I usually like to hang out with fellow grooms, or other racetrackers. We understand each other, and others, well, no matter how you try to explain it, most others don't get it. Some do. But at least with racing compatriots, we have pretty much the same hours, and same interests, and know the same people, and can entertain each other for hours playing 'do you know' and 'do you remember' and 'whatever happened to' games. Off-track relationships (other than with family) don't usually last too long, or at least, not without an exceptional amount of effort, and I've got too much to do.

I have cared for cheap claimers and multiple stakes winners, and loved them both.
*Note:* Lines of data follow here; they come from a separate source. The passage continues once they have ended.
16. Teichoic acid unsubstituted export
   Peptidoglycan polymer (n-1 subunits) + Prenol-45n teichoic acid ⇌ glycerol teichoic acid (n=45), linked, unsubstituted + Undecaprenyl phosphate  (cytosol)
   Genes: (UY5_RS0107400 or UY5_RS0100700) and (UY5_RS0107405 or UY5_RS0100695)

17. Polyglycerol-phosphate alpha-glucosyltransferase
   Prenol-45n teichoic acid + 45 UDPglucose ⇌ 45 proton + Prenol-45n teichoic acid-glucose substituted + 45 UDP  (cytosol)
   Genes: UY5_RS0100320 or UY5_RS0102365 or UY5_RS0100315

18. glucosamine-1-phosphate N-acetyltransferase, EC 2.3.1.157
   Acetyl-CoA + D-Glucosamine 1-phosphate → N-Acetyl-D-glucosamine 1-phosphate + Coenzyme A + proton  (cytosol)
   Genes: 1163749.3.2535_5_4.peg

19. glutamine synthetase (uaaAgld), EC 6.3.1.2
   ATP + Ammonium + Undecaprenyl-diphospho-N-acetylmuramoyl-(N-acetylglucosamine)-L-alanyl-D-glutamyl-L-lysyl-D-alanyl-D-alanine → ADP + proton + hydrogenphosphate + Undecaprenyl-diphospho-N-acetylmuramoyl-(N-acetylglucosamine)-L-alanyl-D-glutaminyl-L-lysyl-D-alanyl-D-alanine  (cytosol)
   Genes: UY5_RS0103890

20. Hexadecanoyl(palmitoyl)-glycerol-3-phosphate O-acyltransferase
   Glycerol 3-phosphate + fa6coa,Iso-C16:0 CoA Isohexadecanoyl-CoA ⇌ 1-hexadecanoyl-sn-glycerol 3-phosphate + Coenzyme A  (cytosol)
   Genes: UY5_RS0104235 and UY5_RS0103475

21. isoheptadecanoyl-UDP-glucosyltransferase (monoglucosyl)
   1,2-Diisoheptadecanoyl-sn-glycerol + UDPglucose ⇌ proton + Monoglucosyl-1,2 diisoheptadecanoylglycerol + UDP  (cytosol)
   Genes: UY5_RS0102250

22. isoheptadecanoyl-UDP-glucosyltransferase (diglucosyl)
   Monoglucosyl-1,2 diisoheptadecanoylglycerol + UDPglucose ⇌ Diglucosyl-1,2 diisoheptadecanoylglycerol + proton + UDP  (cytosol)
   Genes: UY5_RS0102250

23. isoheptadecanoyl-lipoteichoic acid synthesis (n=24), linked, unsubstituted, EC 2.7.8.12
   24 CDPglycerol + Diglucosyl-1,2 diisoheptadecanoylglycerol ⇌ 24 CMP + 24 proton + Isoheptadecanoyllipoteichoic acid (n=24), linked, unsubstituted  (cytosol)

24. Isoheptadecanoyl-lipoteichoic acid synthesis n=24 linked glucose substituted
   Isoheptadecanoyllipoteichoic acid (n=24), linked, unsubstituted + 24 UDPglucose ⇌ 24 proton + Isoheptadecanoyllipoteichoic acid (n=24), linked, glucose substituted + 24 UDP  (cytosol)
   Genes: UY5_RS0100315 or UY5_RS0102365 or UY5_RS0100320

25. Isoheptadecanoyl-lipoteichoic acid synthesis n=24 unlinked D-alanine substituted
   24 D-alanine + 24 ATP + Isoheptadecanoyllipoteichoic acid (n=24), linked, unsubstituted → 24 AMP + 24 Water + Isoheptadecanoyllipoteichoic acid (n=24), linked, D-alanine substituted + 24 Diphosphate  (cytosol)
   Genes: UY5_RS0101815

26. isoheptadecanoyl-lipoteichoic acid synthesis (n=24), linked, N-acetylglucosamine substituted, EC 2.7.8.-
   Isoheptadecanoyllipoteichoic acid (n=24), linked, unsubstituted + 24 UDP-N-acetyl-alpha-D-glucosamine(2-) ⇌ 24 proton + Isoheptadecanoyllipoteichoic acid (n=24), linked, N-acetyl-D-glucosamine + 24 UDP  (cytosol)
   Genes: UY5_RS0101285

27. isopentadecanoyl-UDP-glucosyltransferase (monoglucosyl)
   1,2-Diisopentadecanoyl-sn-glycerol + UDPglucose ⇌ proton + Monoglucosyl-1,2 diisopentadecanoylglycerol + UDP  (cytosol)
   Genes: UY5_RS0102250

28. isopentadecanoyl-UDP-glucosyltransferase (diglucosyl)
   Monoglucosyl-1,2 diisopentadecanoylglycerol + UDPglucose ⇌ Diglucosyl-1,2 diisopentadecanoylglycerol + proton + UDP  (cytosol)
   Genes: UY5_RS0102250

29. isotetradecanoyl-UDP-glucosyltransferase (monoglucosyl)
   1,2-Diisotetradecanoyl-sn-glycerol + UDPglucose ⇌ proton + Monoglucosyl-1,2 diisotetradecanoylglycerol + UDP  (cytosol)
   Genes: UY5_RS0102250

30. isotetradecanoyl-UDP-glucosyltransferase (diglucosyl)
   Monoglucosyl-1,2 diisotetradecanoylglycerol + UDPglucose ⇌ Diglucosyl-1,2 diisotetradecanoylglycerol + proton + UDP  (cytosol)
   Genes: UY5_RS0102250

31. isohexadecanoyl-UDP-glucosyltransferase (monoglucosyl)
   1,2-Diisohexadecanoyl-sn-glycerol + UDPglucose ⇌ proton + Monoglucosyl-1,2 diisohexadecanoylglycerol + UDP  (cytosol)
   Genes: UY5_RS0102250

32. isohexadecanoyl-UDP-glucosyltransferase (diglucosyl)
   Monoglucosyl-1,2 diisohexadecanoylglycerol + UDPglucose ⇌ Diglucosyl-1,2 diisohexadecanoylglycerol + proton + UDP  (cytosol)
   Genes: UY5_RS0102250

33. Myristoyl-UDP-glucosyltransferase monoglucosyl
   1,2-Diacyl-sn-glycerol (ditetradecanoyl, n-C14:0) + UDPglucose ⇌ proton + Monoglucosyl-1,2 dimyristoylglycerol + UDP  (cytosol)
   Genes: UY5_RS0102250

34. Myristoyl-UDP-glucosyltransferase diglucosyl
   Monoglucosyl-1,2 dimyristoylglycerol + UDPglucose ⇌ Diglucosyl-1,2 dimyristoylglycerol + proton + UDP  (cytosol)
   Genes: UY5_RS0102250

35. phosphoglucosamine mutase, EC 5.4.2.10
   D-Glucosamine 1-phosphate ⇌ D-Glucosamine 6-phosphate  (cytosol)
   Genes: 1163749.3.1566_3.peg or 1163749.3.1887_3.peg

36. Palmitoyl-UDP-glucosyltransferase monoglucosyl
   1,2-Diacyl-sn-glycerol (dihexadecanoyl, n-C16:0) + UDPglucose ⇌ proton + Monoglucosyl-1,2 dipalmitoylglycerol + UDP  (cytosol)
   Genes: UY5_RS0102250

I have learned a lot from them, I know what heart is (and it can't be defined with mere words), dignity, guts and determination, and tragedy. I know what it is to take care of something so strong and yet so utterly dependant on you for everything, and be rewarded 1,000 times over. I have loved them, lost them, been frustrated by them, bit, kicked, nuzzled and comforted by them. Caring for them not only paid for an education, it provided one for me. I learned a lot about not just horses, but human nature as well. I know how decent people can be, and how mean and petty.

I wouldn't trade one minute of it. I was a racehorse groom.

Michelle and her current horse, All That.